**How to complete this task**:
Return the lines below in which the string "Pyruvate" occurs.

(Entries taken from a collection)
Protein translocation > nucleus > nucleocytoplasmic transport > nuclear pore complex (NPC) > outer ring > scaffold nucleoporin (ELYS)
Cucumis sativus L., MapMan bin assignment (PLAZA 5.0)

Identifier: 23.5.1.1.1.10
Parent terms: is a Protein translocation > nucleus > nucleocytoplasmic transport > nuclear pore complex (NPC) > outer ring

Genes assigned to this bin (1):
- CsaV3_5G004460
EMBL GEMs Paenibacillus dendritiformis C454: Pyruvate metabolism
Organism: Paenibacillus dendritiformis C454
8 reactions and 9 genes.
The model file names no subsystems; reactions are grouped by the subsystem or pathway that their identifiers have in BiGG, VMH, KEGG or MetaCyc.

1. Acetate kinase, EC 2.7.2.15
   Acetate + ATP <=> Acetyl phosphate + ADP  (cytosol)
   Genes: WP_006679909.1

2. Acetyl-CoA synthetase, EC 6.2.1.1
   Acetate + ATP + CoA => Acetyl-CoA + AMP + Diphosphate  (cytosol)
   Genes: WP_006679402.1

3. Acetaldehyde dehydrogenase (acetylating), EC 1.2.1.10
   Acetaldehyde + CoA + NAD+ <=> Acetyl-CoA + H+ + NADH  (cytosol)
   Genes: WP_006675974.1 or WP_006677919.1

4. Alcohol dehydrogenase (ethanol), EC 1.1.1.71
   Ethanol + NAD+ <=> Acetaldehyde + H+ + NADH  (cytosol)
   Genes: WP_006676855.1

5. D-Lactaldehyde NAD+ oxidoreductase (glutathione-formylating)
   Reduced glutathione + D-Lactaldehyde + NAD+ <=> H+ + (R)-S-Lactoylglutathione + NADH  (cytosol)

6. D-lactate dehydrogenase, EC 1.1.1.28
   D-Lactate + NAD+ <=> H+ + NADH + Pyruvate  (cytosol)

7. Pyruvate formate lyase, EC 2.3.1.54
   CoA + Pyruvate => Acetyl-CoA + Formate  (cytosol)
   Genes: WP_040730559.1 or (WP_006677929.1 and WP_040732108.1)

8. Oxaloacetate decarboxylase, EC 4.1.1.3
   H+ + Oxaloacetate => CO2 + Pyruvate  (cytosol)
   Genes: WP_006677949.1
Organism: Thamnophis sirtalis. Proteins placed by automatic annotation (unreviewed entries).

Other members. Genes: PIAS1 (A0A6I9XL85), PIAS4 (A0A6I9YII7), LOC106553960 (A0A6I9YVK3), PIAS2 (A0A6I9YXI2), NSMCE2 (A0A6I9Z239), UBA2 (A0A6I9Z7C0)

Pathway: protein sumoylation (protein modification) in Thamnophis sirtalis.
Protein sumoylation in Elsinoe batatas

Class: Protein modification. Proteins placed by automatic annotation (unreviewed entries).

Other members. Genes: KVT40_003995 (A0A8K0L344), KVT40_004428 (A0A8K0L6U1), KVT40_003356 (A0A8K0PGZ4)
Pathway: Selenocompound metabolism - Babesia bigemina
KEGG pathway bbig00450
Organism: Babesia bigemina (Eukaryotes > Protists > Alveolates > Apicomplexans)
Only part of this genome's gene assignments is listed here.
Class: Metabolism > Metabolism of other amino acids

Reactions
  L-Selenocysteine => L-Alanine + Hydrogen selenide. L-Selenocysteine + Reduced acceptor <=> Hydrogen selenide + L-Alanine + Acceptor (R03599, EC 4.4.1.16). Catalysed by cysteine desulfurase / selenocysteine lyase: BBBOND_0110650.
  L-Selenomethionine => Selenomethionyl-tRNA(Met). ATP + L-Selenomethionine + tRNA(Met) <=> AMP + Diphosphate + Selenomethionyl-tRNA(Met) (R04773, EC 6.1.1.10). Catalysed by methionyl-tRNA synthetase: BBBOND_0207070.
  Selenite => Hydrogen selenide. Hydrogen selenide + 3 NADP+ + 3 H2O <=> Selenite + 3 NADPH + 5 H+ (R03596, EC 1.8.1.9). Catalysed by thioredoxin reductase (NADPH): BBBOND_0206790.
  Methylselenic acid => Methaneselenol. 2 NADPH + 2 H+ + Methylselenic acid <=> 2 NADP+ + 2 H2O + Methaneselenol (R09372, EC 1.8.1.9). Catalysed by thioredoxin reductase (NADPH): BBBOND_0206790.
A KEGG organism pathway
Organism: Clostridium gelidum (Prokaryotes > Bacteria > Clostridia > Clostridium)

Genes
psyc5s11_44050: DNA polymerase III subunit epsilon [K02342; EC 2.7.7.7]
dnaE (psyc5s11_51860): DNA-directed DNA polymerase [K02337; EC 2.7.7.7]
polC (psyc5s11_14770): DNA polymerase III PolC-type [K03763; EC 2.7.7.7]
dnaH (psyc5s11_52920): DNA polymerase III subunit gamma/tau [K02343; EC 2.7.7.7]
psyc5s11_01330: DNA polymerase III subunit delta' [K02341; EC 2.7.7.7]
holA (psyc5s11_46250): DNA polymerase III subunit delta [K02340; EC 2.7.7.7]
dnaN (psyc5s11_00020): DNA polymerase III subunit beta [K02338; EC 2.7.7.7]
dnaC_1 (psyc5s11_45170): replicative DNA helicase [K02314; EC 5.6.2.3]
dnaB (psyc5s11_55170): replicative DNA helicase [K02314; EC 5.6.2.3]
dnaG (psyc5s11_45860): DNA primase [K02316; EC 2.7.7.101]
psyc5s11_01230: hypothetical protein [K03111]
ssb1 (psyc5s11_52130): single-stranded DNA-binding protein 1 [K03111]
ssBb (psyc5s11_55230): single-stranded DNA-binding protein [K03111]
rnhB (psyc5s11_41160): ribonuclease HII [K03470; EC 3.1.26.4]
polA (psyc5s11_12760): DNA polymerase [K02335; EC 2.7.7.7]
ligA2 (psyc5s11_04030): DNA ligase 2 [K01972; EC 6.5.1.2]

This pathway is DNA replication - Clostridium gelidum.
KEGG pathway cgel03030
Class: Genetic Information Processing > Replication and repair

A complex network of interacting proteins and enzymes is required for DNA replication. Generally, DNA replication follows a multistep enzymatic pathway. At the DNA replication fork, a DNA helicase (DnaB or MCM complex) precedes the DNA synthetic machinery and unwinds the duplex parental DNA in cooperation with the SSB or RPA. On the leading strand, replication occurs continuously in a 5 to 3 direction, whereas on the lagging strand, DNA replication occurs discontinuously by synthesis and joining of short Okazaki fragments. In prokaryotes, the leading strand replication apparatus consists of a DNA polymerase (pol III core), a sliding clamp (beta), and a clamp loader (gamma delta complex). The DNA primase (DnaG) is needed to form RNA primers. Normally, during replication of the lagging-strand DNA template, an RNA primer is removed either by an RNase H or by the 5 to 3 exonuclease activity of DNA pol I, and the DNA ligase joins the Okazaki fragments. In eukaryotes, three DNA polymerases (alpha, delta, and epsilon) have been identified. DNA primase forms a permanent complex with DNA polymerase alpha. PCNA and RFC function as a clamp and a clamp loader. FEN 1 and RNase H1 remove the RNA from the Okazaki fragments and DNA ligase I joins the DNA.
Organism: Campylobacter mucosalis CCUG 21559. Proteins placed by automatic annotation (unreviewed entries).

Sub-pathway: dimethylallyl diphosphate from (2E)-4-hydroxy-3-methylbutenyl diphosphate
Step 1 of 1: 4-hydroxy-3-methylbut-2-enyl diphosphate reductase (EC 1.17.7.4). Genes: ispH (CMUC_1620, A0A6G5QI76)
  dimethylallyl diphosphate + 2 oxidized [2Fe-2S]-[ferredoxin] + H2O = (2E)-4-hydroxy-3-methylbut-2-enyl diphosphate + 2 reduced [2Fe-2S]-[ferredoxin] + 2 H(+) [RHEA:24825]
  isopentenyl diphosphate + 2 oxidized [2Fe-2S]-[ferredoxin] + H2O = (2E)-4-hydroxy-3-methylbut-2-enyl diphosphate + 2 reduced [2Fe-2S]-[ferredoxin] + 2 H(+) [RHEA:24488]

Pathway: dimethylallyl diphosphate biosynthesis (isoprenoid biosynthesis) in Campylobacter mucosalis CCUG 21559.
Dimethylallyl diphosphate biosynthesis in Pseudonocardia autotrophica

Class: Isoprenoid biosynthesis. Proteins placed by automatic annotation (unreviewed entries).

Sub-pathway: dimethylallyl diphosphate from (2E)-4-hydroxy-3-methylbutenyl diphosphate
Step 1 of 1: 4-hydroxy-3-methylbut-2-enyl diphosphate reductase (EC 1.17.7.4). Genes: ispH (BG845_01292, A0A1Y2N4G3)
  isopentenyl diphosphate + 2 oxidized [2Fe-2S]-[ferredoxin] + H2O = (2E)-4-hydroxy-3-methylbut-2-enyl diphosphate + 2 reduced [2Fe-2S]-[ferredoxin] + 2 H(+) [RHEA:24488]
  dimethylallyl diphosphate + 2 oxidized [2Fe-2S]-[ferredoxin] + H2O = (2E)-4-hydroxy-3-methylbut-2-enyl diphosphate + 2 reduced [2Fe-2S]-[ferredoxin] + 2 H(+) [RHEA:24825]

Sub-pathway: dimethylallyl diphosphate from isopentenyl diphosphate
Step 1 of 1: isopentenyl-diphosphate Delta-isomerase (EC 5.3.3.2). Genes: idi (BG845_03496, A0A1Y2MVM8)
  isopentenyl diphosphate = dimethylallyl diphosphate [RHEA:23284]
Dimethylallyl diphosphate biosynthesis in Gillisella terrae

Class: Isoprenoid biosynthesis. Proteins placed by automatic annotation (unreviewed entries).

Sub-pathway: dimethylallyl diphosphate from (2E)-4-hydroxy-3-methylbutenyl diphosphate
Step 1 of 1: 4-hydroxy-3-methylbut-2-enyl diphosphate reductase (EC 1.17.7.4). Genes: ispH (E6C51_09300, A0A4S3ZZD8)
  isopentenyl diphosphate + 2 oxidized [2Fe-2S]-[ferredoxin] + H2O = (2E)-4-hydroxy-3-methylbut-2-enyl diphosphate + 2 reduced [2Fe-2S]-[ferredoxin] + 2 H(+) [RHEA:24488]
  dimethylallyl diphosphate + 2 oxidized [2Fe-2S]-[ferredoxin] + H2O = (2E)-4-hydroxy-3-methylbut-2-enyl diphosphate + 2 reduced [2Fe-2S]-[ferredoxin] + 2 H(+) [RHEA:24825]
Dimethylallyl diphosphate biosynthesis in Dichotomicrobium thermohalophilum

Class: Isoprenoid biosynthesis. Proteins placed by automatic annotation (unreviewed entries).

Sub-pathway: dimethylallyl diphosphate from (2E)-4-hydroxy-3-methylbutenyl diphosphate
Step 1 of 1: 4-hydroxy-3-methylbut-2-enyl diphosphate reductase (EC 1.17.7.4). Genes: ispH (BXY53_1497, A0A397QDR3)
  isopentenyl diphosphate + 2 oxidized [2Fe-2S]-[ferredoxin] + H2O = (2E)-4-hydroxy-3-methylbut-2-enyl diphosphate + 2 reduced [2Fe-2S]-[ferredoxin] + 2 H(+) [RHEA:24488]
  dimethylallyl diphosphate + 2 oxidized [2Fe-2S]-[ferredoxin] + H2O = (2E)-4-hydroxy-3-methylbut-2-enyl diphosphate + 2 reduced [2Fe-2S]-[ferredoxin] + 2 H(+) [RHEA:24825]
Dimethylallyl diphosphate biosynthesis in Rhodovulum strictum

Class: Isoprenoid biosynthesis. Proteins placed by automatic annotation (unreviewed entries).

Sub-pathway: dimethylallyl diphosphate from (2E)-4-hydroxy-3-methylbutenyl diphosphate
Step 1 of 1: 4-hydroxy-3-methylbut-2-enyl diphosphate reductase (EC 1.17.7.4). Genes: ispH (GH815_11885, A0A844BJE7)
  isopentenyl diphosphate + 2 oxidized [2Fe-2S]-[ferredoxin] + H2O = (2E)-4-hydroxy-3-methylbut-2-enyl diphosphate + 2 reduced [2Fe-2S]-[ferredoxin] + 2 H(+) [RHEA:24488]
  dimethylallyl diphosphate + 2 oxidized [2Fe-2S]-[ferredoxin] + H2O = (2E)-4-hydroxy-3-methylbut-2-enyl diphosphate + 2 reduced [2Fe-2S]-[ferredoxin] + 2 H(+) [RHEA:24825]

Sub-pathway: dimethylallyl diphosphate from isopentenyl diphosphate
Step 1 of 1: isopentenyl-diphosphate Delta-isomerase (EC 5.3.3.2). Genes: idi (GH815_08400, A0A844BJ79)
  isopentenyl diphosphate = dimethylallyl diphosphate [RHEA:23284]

**Final answer**:
EMBL GEMs Paenibacillus dendritiformis C454: Pyruvate metabolism
   D-Lactate + NAD+ <=> H+ + NADH + Pyruvate  (cytosol)
7. Pyruvate formate lyase, EC 2.3.1.54
   CoA + Pyruvate => Acetyl-CoA + Formate  (cytosol)
   H+ + Oxaloacetate => CO2 + Pyruvate  (cytosol)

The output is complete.